Data under study
*-*-*
# skin disease

Organism: Homo sapiens
Source: Harmonizome dataset DISEASES Experimental Gene-Disease Association Evidence Scores
Set type: disease
Association: gene-disease associations by integrating evidence from experimental studies
Measurement: genetic association by data aggregation from genome-wide association and other genetic association studies

An integumentary system disease that is located_in skin. (Human Disease Ontology, DOID_37)

Genes (93):
- UBLCP1 (ubiquitin like domain containing CTD phosphatase 1)
- MICB (MHC class I polypeptide-related sequence B)
- OR10A3 (olfactory receptor family 10 subfamily A member 3)
- GLB1 (galactosidase beta 1)
- BLK (BLK proto-oncogene, Src family tyrosine kinase)
- IL12B (interleukin 12B)
- ANXA6 (annexin A6)
- REV3L (REV3 like, DNA directed polymerase zeta catalytic subunit)
- ZNF365 (zinc finger protein 365)
- CCDC80 (coiled-coil domain containing 80)
- IL18R1 (interleukin 18 receptor 1)
- HLA-C (major histocompatibility complex, class I, C)
- TRAF3IP2 (TRAF3 interacting protein 2)
- KCNH7 (potassium voltage-gated channel subfamily H member 7)
- OVOL1 (ovo like transcriptional repressor 1)
- PRR23A (proline rich 23A)
- NEDD4 (NEDD4 E3 ubiquitin protein ligase)
- ITPKC (inositol-trisphosphate 3-kinase C)
- FLG (filaggrin)
- PSMA6 (proteasome 20S subunit alpha 6)
- CAST (calpastatin)
- ERAP1 (endoplasmic reticulum aminopeptidase 1)
- NOS2 (nitric oxide synthase 2)
- TYK2 (tyrosine kinase 2)
- HLA-DOB (major histocompatibility complex, class II, DO beta)
- FCGR2A (Fc gamma receptor IIa)
- LCE3C (late cornified envelope 3C)
- MIA (MIA SH3 domain containing)
- EMSY (EMSY transcriptional repressor, BRCA2 interacting)
- FBXL19 (F-box and leucine rich repeat protein 19)
- HLA-B (major histocompatibility complex, class I, B)
- STAT2 (signal transducer and activator of transcription 2)
- MICA (MHC class I polypeptide-related sequence A)
- ACTL9 (actin like 9)
- LCE3A (late cornified envelope 3A)
- SPATA2 (spermatogenesis associated 2)
- PUS10 (pseudouridine synthase 10)
- POU5F1 (POU class 5 homeobox 1)
- PRORP (protein only RNase P catalytic subunit)
- CYP24A1 (cytochrome P450 family 24 subfamily A member 1)
- DDX39B (DExD-box helicase 39B)
- IL23R (interleukin 23 receptor)
- CENPU (centromere protein U)
- KIF3A (kinesin family member 3A)
- CD40 (CD40 molecule)
- IFNLR1 (interferon lambda receptor 1)
- HLA-A (major histocompatibility complex, class I, A)
- FAM27E5 (family with sequence similarity E5)
- ADO (2-aminoethanethiol dioxygenase)
- REL (REL proto-oncogene, NF-kB subunit)
- BCL2L11 (BCL2 like 11)
- TECRL (trans-2,3-enoyl-CoA reductase like)
- PSORS1C1 (psoriasis susceptibility 1 candidate 1)
- MUC21 (mucin 21, cell surface associated)
- HYAL1 (hyaluronidase 1)
- MED30 (mediator complex subunit 30)
- RNASEH2C (ribonuclease H2 subunit C)
- TNFAIP3 (TNF alpha induced protein 3)
- FHIT (fragile histidine triad diadenosine triphosphatase)
- ADAMTS20 (ADAM metallopeptidase with thrombospondin type 1 motif 20)
- PRKRIP1 (PRKR interacting protein 1)
- RPS26 (ribosomal protein S26)
- DAB1 (DAB adaptor protein 1)
- NAALADL2 (N-acetylated alpha-linked acidic dipeptidase like 2)
- NKX2-6 (NK2 homeobox 6)
- PREX2 (phosphatidylinositol-3,4,5-trisphosphate dependent Rac exchange factor 2)
- COG6 (component of oligomeric golgi complex 6)
- PELI1 (pellino E3 ubiquitin protein ligase 1)
- DACH1 (dachshund family transcription factor 1)
- IL13 (interleukin 13)
- ZFHX3 (zinc finger homeobox 3)
- DYTN (dystrotelin)
- STK32A (serine/threonine kinase 32A)
- RNF114 (ring finger protein 114)
- ADIPOR2 (adiponectin receptor 2)
- LRRC32 (leucine rich repeat containing 32)
- OAF (out at first homolog)
- NELL1 (neural EGFL like 1)
- IRF2BPL (interferon regulatory factor 2 binding protein like)
- PSKH2 (protein serine kinase H2)
- POLR3G (RNA polymerase III subunit G)
- CLEC16A (C-type lectin domain containing 16A)
- BCL11A (BCL11 transcription factor A)
- ZNF521 (zinc finger protein 521)
- TSC1 (TSC complex subunit 1)
- RGS6 (regulator of G protein signaling 6)
- NCF4 (neutrophil cytosolic factor 4)
- PRKAR2B (protein kinase cAMP-dependent type II regulatory subunit beta)
- IGHV2-70 (immunoglobulin heavy variable 2-70)
- BTBD1 (BTB domain containing 1)
- BCL7C (BAF chromatin remodeling complex subunit BCL7C)
- MRPS22 (mitochondrial ribosomal protein S22)
- PPM1L (protein phosphatase, Mg2+/Mn2+ dependent 1L)
Organism: Homo sapiens
Source: ChEA3 tissue library, brain
Content: genes co-expressed with the factor in samples of this tissue

Co-expressed genes (300):
UNC80, KCNMA1, SYNE1, PCLO, HERC1, PDE4DIP, RYR2, ARHGEF12, LRRC7, DLG2, GRM5, MRTFB, MYO5A, LRP1B, GRIN2B, LONRF2, STXBP5L, AKAP11, KCNB1, C4orf50, AJAP1, NTRK3, SLC4A10, FMN1, GRIA2,
KCNH1, SCN8A, ZNF483, KALRN, NEGR1, NALCN, WDFY3, NRXN1, STXBP5, SCN2A, HIVEP2, SPTBN1, CDKL5, SORL1, VPS13D, DOCK3, ATXN1, DOCK9, ADGRB3, TTN, TMOD2, MYCBP2, SMARCA2, SGIP1, AP000769.1,
SLC8A1, SMG1, MACF1, CACNA1C, KCTD16, REPS2, GRIN2A, CACNA1E, FRRS1L, ARHGAP26, ARHGAP20, NBEA, SYT16, MCF2L2, ARHGAP21, PEX5L, ANK2, MAGI2, ARFGEF3, CACNB4, VPS13C, ERICH3, CSMD1, ANK3, FRMPD4,
LRRK2, NR3C2, GXYLT1P3, FRY, NEDD4, SAMD12, KPNA5, DST, GUCY1A2, SORBS1, KCNS2, GRIK2, GABRA2, PLCB1, PCDH9, FUT9, BLTP1, LSAMP, EPHA6, KCNQ5, GABRA4, TNR, DLGAP2, UBR3, PDZD2,
DGKI, SCN1A, SLC24A2, CADM2, PPFIA2, MEF2C, JAKMIP1, RIMS1, NF1, BLOC1S6, LYST, CLASP2, ERC2, MAP2, SPTAN1, LRFN5, BMPR2, GRIA3, DPY19L2P1, TNIK, ATP9A, KIF5C, KCNA2, KIF1B, OTOGL,
EPS15, RGS7BP, ITPR1, HCN1, TMEM132B, ST8SIA3, AAK1, PURA, HYDIN2, TMEM45A, MAP3K5, PIK3R1, GPRASP1, ARHGEF9, PSD3, CSRNP3, DLGAP1, SHC3, GABRB2, SMG1P1, TTLL7, AKT3, ADAM22, DMD, PRKACB,
FAM169A, CHL1, TRHDE, SULT1B1, CLSTN2, DOCK4, RASGRF2, ARHGAP32, TBC1D8B, KCNC2, UNC13A, RAPGEF2, SLC7A14, DNM3, PRKCB, FAM241A, KCNH5, FAM135B, MYO9A, ERBB4, CPEB3, CSMD3, MBNL2, RAPGEF5, RGPD6,
DMXL2, HECTD4, KIAA1328, ZDHHC23, GPR179, PEG3, HECW2, CAMSAP2, PTPRT, CLIP4, SECISBP2L, GLS, GPR61, ANKS1B, KSR2, TAOK1, KIF3A, ZNF831, IPCEF1, KIAA1549L, FLRT2, TACC1, PTPN11, ATP8A1, PRKAR1A,
ATP9B, DCLK1, RABGAP1L, BRAF, TRIM2, GABRG1, TANC2, ARAP2, CTB-127M13.1, SMG1P3, RALGAPA1, CIT, LMBRD2, BTBD8, VSTM2A, ATP2B1, UNC13C, NETO1, CNTN1, CFLAR, EPB41L2, HLF, CACNA2D1, MPRIP, LRRTM2,
ATP8A2, ANKRD36BP2, VPS13A, CACNA2D3, SV2B, TRANK1, CCDC144A, ABCA5, INPP4A, DYNC1H1, UHMK1, DOK6, C11orf87, FBXW7, RELCH, NAV3, EXOC6B, CACNA1B, SZT2, LNPEP, LMO7, GDA, PREPL, MAPK10, PPM1A,
CNKSR2, PJA2, CPEB4, KCNV1, LDLRAD4, PAK3, PLPPR4, OXR1, DNAJB14, NCKAP1, RORB, HECW1, RPAP2, ATRNL1, ADCY2, FMNL2, MTUS2, RIMBP2, MYRIP, CREG2, GRM7, CLVS2, JAKMIP3, ACSL6, RP11-556G22.1,
RYR3, LMTK2, CHRM3, NEBL, RP11-47I22.4, SORCS3, TSPYL2, PPP1R12B, AK5, RORA, CALM1, NAPB, RIMS2, OPCML, SLC1A2, MAP7, RGS7, TSPOAP1, ADGRL3, RAPGEF4, NRG3, CH17-472G23.4, IQCJ, PTPRB, ZNF365

Transcription factor: NFAT5 (nuclear factor of activated T cells 5)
*-*-*
Task objective
Only the lines from the start of the data to the line holding "Association: gene-disease associations" are wanted; return them exactly, both ends included.

Exercise output
# skin disease

Organism: Homo sapiens
Source: Harmonizome dataset DISEASES Experimental Gene-Disease Association Evidence Scores
Set type: disease
Association: gene-disease associations by integrating evidence from experimental studies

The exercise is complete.